The use of public procurement as a tool of industrial policy has been discussed for the best part of the last 25 years (see Geroski's seminal work in 1990). As a counter-argument to the advantages perceived by Noonan, Sell, Miller and Rubin, I think that it is clear that the use of public procurement as a regulatory tool creates significant issues of democratic and legitimacy deficit, as well as difficulties in monitoring and oversight--not to mention the potential (implicit) economic costs and losses in economic efficiency that would have otherwise been identified in the regulatory impact assessment (RIA) / cost-benefit analysis that would have preceded the adoption of the regulation now substituted with public procurement practice. Therefore, the picture is far from the ideal / neutral description provided by Noonan, Sell, Miller and Rubin.

Therefore, it should not be lightly used as the preferred 'regulatory tool' and, in any case, the implications of allowing the government to intervene in the market through the sheer use of its buying power would then need to be subjected to some kind of check and balance--which, in my view, should be competition / antitrust law and, more specifically, the rules on abuse of dominance / monopolisation [Sanchez Graells, Public Procurement and the EU Competition Rules (Oxford, Hart Publishing, 2011) ch 4].

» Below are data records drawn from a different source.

AGORA2 Staphylococcus aureus M0871: Cholesterol metabolism
Organism: Staphylococcus aureus M0871
6 reactions and 5 genes.

1. Dimethylallyltranstransferase (DMATT), EC 2.5.1.1
   Dimethylallyl diphosphate + Isopentenyl diphosphate -> Geranyl diphosphate + Diphosphate  (cytosol)
   Genes: unknown genes and B465_RS10960 and unknown gene

2. Geranyltranstransferase (GRTT), EC 2.5.1.10
   Geranyl diphosphate + Isopentenyl diphosphate -> Farnesyl diphosphate + Diphosphate  (cytosol)
   Genes: B465_RS10960 and unknown genes

3. farnesyl-diphosphate:farnesyl-diphosphate farnesyltransferase (4,4-diapophytoene forming) (FRDPFT)
   2 Farnesyl diphosphate -> Dehydrosqualene + 2 Diphosphate  (cytosol)
   Genes: B465_RS16345

4. Farnesyltranstransferase (FRTT), EC 2.5.1.29
   Farnesyl diphosphate + Isopentenyl diphosphate -> 2-trans,6-trans,10-trans-geranylgeranyl diphosphate(3-) + Diphosphate  (cytosol)
   Genes: B465_RS10710 or B465_RS10720

5. Farnesyltranstransferase (Trans, Trans, Cis-Geranylgeranyl Diphosphate-Generating) (FT), EC 2.5.1.-
   Farnesyl diphosphate + Isopentenyl diphosphate -> Diphosphate + trans,trans,cis-Geranylgeranyl diphosphate  (cytosol)
   Genes: B465_RS09690

6. (R)-Mevalonate:NADP+ Oxidoreductase (Coa Acylating) (r0488), EC 1.1.1.34
   Coenzyme A + (R)-mevalonate + 2 Nicotinamide adenine dinucleotide phosphate <-> 2 proton + Hydroxymethylglutaryl-CoA + 2 Nicotinamide adenine dinucleotide phosphate - reduced  (cytosol)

The process diagram designed by Noonan, Sell, Miller and Rubin is interesting because it helps explain the way in which secondary policies work and the (indirect?) way in which the substitution of legislation with procurement (specifications) may affect industry structure.
Noonan, Sell, Miller and Rubin (2013: 8) circles added.
It is clear that moving public health (or any other secondary policy) from the set of legal requirements to the public procurement specifications completely alters the framework in which the public buyer operates, sets it free from significant regulatory constraints, and diminishes the transparency and predictability of the system for companies active in these sectors. On the other hand, the expected industry adjustment may not always be comprehensive, and it can generate a truncation of an economic market (eg that for foodstuffs) into two artificial (sub)markets: a 'public market for food' and a 'private market for food'. The economic consequences of such truncation are hard to predict but, in all likelihood, they are bound to be negative from a social welfare standpoint.

However, in the specific case of 'healthy procurement' discussed by Noonan, Sell, Miller and Rubin, it seems apparent that the pursuit of public health objectives is done exclusively through the setting of the 'technical' specifications of the food to be provided (in most instances, to schools). In this regard, the promotion of public health in procurement should not be seen as a 'classical' exercise of secondary policy promotion, since the government is defining what to buy and the 'healthy' component is intrinsic to the goods to be delivered. In that regard, the choice of healthy food for schools seems unobjectionable also from a competition perspective. The issue would be different if the government decided to buy from vendors that only sold 'healthy food'--an issue that, at least in the European Union, has been clearly prohibited by the Court of Justice in the Commission v Netherlands (Fair Trade) case.

In any case, given the growing attention to the promotion of public health and the prevention of obesity and its related health issues (see the World Health Organisation and its initiatives),  this new potential area of pursuit of 'secondary' / horizontal policies in public procurement deserves academic and policy-making attention.